With music at the fingertips of most people, it can be easy to forget the predecessors that paved the way for modern portable media players. Synonymous with 80s culture, the Walkman was lauded for its portability and privacy in an era where music consumption was largely a family or friends affair. An ideal product for introducing the public not only to portable stereos but to the idea of personal technology devices. Something especially appealing to teenagers. Indeed it is said that the initial Walkman, the TPS-L2, was intended for high-school and college students for use as they studied; this would not remain the case as the Walkman quickly inserted itself into the daily life of all age groups without discrimination. Perhaps this was due to its rise as a status symbol among the elite: Paul Simon donned the portable stereo on stage at the 1981 Grammys. Whatever the cause, the effect was widespread: cassettes began outperforming vinyl records, the Walkman became ubiquitous with all portable media players, and headphones once only reserved for the hard of hearing or geeky tech occupations became chic. It was only the debut of the iPod that sealed the Walkman’s fate, but that was some years later.
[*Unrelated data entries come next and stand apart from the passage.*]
- Phosphoenolpyruvate [cytosol] + D-Fructose [extracellular space] => D-Fructose 1-phosphate [cytosol] + Pyruvate [cytosol]. D-fructose transport via PEP:Pyr PTS, encoded by WP_085068337.1 or (WP_038624898.1 and WP_085070918.1 and WP_085071090.1 and WP_085071092.1).
- ATP [cytosol] + H2O [cytosol] + D-Galactose [extracellular space] => ADP [cytosol] + D-Galactose [cytosol] + H+ [cytosol] + Phosphate [cytosol]. D-galactose transport via ABC system (EC 3.6.3.17), encoded by WP_085071117.1 and WP_085071118.1 and WP_085071119.1.
- D-Galactose [extracellular space] + H+ [extracellular space] => D-Galactose [cytosol] + H+ [cytosol]. D galactose transport in via proton symport, encoded by WP_085070211.1.
- D-Galacturonate [extracellular space] + H+ [extracellular space] <=> D-Galacturonate [cytosol] + H+ [cytosol]. D-galacturonate transport via proton symport, reversible, encoded by WP_085067967.1 or WP_085069960.1 or WP_085071152.1.
- Phosphoenolpyruvate [cytosol] + D-Glucosamine [extracellular space] => D-Glucosamine 6-phosphate [cytosol] + Pyruvate [cytosol]. D-glucosamine transport via PEP:Pyr PTS, encoded by WP_038624898.1 and WP_085070918.1 and WP_085071509.1 and WP_085071510.1 and WP_085071511.1.
- D-Gluconate [extracellular space] + H+ [extracellular space] <=> D-Gluconate [cytosol] + H+ [cytosol]. D-gluconate transport via proton symport, reversible, encoded by WP_085067644.1.
- Phosphoenolpyruvate [cytosol] + D-Glucose [extracellular space] => D-Glucose 6-phosphate [cytosol] + Pyruvate [cytosol]. D-glucose transport via PEP:Pyr PTS, encoded by (WP_038624898.1 and WP_085070917.1 and WP_085070918.1 and WP_085071623.1) or (WP_038624898.1 and WP_085070917.1 and WP_085070918.1 and WP_085072099.1) or (WP_038624898.1 and WP_085070918.1 and WP_085071509.1 and WP_085071510.1 and WP_085071511.1).
- D-Glucuronate [extracellular space] + H+ [extracellular space] <=> D-Glucuronate [cytosol] + H+ [cytosol]. D-glucuronate transport via proton symport, reversible, encoded by WP_085067967.1 or WP_085069960.1 or WP_085071152.1 or WP_085071616.1.
- ATP [cytosol] + H2O [cytosol] + L-Glutamine [extracellular space] => ADP [cytosol] + L-Glutamine [cytosol] + H+ [cytosol] + Phosphate [cytosol]. L-glutamine transport via ABC system (EC 3.6.3.21), encoded by WP_085067489.1 and WP_085067490.1 and WP_085067491.1.
- ATP [cytosol] + H2O [cytosol] + L-Glutamate [extracellular space] => ADP [cytosol] + L-Glutamate [cytosol] + H+ [cytosol] + Phosphate [cytosol]. L-glutamate transport via ABC system (EC 3.6.3.21), encoded by (WP_085067871.1 and WP_085067873.1) or (WP_085067622.1 and WP_085067623.1 and WP_085067624.1 and WP_085067625.1).
- L-Glutamate [extracellular space] + H+ [extracellular space] <=> L-Glutamate [cytosol] + H+ [cytosol]. L glutamate transport via proton symport  reversible, encoded by WP_085069728.1.
- ATP [cytosol] + H2O [cytosol] + Beta-1,3/1,4-glucan (Barley, n=6, Glc beta1->3,4 Glc) [extracellular space] => ADP [cytosol] + H+ [cytosol] + Phosphate [cytosol] + Beta-1,3/1,4-glucan (Barley, n=6, Glc beta1->3,4 Glc) [cytosol]. Glucan transport via ATP transporter, no gene assigned.
- ATP [cytosol] + H2O [cytosol] + Beta-1,3/1,4-glucan (Barley, n=4, Glc beta1->3,4 Glc) [extracellular space] => ADP [cytosol] + H+ [cytosol] + Phosphate [cytosol] + Beta-1,3/1,4-glucan (Barley, n=4, Glc beta1->3,4 Glc) [cytosol]. Glucan transport via ATP transporter, no gene assigned.
- L-Glutamate [extracellular space] + Sodium [extracellular space] => L-Glutamate [cytosol] + Sodium [cytosol]. Na+/glutamate symport, encoded by WP_085071862.1.
- ATP [cytosol] + H2O [cytosol] + Glycine [periplasm] => ADP [cytosol] + Glycine [cytosol] + H+ [cytosol] + Phosphate [cytosol]. Glycine transport via ABC system, encoded by WP_085068417.1 and WP_085068419.1 and WP_085068421.1 and WP_085068423.1.
- ATP [cytosol] + H2O [cytosol] + Glycine betaine [extracellular space] => ADP [cytosol] + Glycine betaine [cytosol] + H+ [cytosol] + Phosphate [cytosol]. Glycine betaine transport via ABC system, encoded by WP_085067499.1 and WP_085067500.1 and WP_085067501.1 and WP_085072201.1.
- Glycine betaine [extracellular space] + H+ [extracellular space] <=> Glycine betaine [cytosol] + H+ [cytosol]. Glycine betaine transport via proton symport, reversible, no gene assigned.
- ATP [cytosol] + H2O [cytosol] + Glycerol 3-phosphate [extracellular space] => ADP [cytosol] + Glycerol 3-phosphate [cytosol] + H+ [cytosol] + Phosphate [cytosol]. Sn-Glycerol 3-phosphate transport via ABC system (EC 3.6.3.20), encoded by WP_085068648.1 and WP_085068650.1 and WP_085068652.1 and WP_085068654.1.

A disappointing first month disguised the wave of interest that would soon wash over Sony. Released July 1st, 1979, the classic blue and silver personal stereo would go on to see 30,000 sales within the three months following its release. Available only for cassettes at the time, Sony’s marketing team had the arduous task of advertising a device solely for playback and not recording. An unappealing technology at the time. However, they capitalized on this ability, citing the personalization that comes with customizing a playlist as a draw for consumers. Over 400 million Walkman portable music players have since been purchased, 200 million of them cassette players. Follow-ups to the renowned device were similarly well-liked: these included the WM-2, the WM-75, the WM-101, and many more, each with an included feature absent from the last. When a new technology was available, be it rechargeable batteries or compact discs (CD), Sony was quick to include them in their next successor.
Digital audio players spelled the end for the Walkman brand portable stereos. Sony tried to make a dent in the growing market with the Network Walkman, released in 1999, the first digital audio player produced by the company. However, the brand seemed to be on the way out as Apple’s iPod increasingly overtook sales. Today you can still buy Walkman portable digital audio and media players, but Sony has yet to regain the grip the Walkman cassette player once had on the world.